The entries below contain a stretch that opens with the line containing "- MXRA7 (matrix remodeling associated 7)" and closes with the line containing "- PROS1 (protein S)"; set down that stretch exactly, both ends included, and nothing else.
*** Excerpted data ***
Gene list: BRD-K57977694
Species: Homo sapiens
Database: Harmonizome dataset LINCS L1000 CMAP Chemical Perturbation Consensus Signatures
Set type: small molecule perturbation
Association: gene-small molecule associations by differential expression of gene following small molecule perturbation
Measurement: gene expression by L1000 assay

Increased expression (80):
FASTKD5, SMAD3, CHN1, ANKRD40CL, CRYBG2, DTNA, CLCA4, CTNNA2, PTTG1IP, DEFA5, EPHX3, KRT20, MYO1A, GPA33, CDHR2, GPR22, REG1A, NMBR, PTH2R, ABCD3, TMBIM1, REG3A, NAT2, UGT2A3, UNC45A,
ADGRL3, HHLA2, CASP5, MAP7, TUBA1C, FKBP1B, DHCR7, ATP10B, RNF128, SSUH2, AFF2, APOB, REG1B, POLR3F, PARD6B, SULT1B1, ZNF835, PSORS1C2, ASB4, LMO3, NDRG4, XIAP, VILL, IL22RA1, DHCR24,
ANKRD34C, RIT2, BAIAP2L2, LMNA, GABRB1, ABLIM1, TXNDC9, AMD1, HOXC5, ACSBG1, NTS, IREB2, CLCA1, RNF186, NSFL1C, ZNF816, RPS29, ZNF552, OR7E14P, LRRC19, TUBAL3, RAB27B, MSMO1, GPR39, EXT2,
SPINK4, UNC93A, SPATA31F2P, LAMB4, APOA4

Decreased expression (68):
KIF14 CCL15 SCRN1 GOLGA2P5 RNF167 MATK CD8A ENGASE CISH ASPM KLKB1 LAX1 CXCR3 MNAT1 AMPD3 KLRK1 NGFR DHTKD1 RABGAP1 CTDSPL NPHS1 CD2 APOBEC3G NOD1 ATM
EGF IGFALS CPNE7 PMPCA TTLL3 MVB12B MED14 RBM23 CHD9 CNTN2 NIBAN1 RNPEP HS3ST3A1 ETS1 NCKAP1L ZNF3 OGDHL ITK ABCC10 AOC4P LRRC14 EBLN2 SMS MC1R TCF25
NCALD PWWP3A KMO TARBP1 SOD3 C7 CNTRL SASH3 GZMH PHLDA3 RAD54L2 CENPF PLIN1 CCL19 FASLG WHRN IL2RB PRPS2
*** End of Excerpted data ***
*** Excerpted data ***
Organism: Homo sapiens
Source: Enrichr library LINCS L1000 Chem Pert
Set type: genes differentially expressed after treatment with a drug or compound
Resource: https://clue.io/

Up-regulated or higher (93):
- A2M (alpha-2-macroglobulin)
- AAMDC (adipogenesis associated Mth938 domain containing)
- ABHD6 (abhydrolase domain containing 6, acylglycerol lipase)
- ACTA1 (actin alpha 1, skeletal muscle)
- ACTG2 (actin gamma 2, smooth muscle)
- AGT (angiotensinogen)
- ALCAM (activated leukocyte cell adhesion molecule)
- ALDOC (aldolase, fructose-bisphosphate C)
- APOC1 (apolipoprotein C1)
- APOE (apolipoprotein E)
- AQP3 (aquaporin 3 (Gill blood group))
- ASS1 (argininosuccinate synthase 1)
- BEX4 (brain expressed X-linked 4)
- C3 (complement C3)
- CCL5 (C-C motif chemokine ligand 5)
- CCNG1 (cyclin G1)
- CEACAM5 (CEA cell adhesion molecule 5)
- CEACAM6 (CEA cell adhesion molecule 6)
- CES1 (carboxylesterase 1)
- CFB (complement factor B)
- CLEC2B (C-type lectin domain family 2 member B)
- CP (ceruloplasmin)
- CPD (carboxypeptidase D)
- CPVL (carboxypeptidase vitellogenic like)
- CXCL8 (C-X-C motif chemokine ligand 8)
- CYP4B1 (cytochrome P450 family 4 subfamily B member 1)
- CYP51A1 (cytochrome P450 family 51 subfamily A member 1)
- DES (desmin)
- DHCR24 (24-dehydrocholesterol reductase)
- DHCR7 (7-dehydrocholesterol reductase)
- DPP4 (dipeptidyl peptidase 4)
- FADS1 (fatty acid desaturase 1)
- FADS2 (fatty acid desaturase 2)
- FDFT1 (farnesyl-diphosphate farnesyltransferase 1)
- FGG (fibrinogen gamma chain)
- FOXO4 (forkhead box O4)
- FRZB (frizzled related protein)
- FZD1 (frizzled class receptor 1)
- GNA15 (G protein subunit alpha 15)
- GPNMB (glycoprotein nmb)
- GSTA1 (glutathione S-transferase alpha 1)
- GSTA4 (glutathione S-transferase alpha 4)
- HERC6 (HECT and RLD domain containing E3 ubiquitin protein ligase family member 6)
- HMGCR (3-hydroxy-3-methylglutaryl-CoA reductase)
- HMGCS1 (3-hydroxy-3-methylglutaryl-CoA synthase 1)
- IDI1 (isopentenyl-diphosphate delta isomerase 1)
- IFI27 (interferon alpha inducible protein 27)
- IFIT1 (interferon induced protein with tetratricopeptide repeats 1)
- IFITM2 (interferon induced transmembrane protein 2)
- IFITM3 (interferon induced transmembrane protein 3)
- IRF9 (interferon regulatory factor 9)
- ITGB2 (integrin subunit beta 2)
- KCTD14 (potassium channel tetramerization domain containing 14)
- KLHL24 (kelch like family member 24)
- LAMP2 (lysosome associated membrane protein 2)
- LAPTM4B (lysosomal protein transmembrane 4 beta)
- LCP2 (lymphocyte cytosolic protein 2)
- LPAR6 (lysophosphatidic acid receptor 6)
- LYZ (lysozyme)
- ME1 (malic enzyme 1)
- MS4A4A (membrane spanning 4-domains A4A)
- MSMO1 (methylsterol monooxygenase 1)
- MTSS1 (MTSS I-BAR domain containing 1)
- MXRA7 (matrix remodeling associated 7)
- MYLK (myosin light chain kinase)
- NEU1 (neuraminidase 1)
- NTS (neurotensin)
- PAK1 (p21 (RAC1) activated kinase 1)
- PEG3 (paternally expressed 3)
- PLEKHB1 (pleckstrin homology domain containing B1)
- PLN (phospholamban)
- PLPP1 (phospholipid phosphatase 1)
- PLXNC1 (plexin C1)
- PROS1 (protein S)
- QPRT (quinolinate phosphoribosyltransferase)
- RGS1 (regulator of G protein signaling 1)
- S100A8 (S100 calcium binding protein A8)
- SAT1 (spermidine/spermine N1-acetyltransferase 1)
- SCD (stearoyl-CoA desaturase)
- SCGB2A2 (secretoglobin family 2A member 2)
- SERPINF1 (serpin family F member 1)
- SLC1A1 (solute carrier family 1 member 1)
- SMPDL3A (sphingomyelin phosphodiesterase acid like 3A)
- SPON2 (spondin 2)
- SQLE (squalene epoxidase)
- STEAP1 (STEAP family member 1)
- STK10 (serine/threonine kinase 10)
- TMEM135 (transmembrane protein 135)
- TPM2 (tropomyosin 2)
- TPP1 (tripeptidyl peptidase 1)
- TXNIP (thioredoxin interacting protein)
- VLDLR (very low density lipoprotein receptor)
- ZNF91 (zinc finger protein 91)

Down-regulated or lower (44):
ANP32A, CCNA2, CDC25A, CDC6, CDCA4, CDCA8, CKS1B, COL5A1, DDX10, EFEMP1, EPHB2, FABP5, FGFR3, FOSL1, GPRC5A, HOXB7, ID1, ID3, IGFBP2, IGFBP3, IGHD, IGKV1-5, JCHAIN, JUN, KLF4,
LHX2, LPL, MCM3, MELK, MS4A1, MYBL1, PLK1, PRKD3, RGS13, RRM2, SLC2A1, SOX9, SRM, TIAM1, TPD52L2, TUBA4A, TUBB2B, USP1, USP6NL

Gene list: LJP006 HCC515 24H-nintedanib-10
*** End of Excerpted data ***
- [Output for this task]:
- MXRA7 (matrix remodeling associated 7)
- MYLK (myosin light chain kinase)
- NEU1 (neuraminidase 1)
- NTS (neurotensin)
- PAK1 (p21 (RAC1) activated kinase 1)
- PEG3 (paternally expressed 3)
- PLEKHB1 (pleckstrin homology domain containing B1)
- PLN (phospholamban)
- PLPP1 (phospholipid phosphatase 1)
- PLXNC1 (plexin C1)
- PROS1 (protein S)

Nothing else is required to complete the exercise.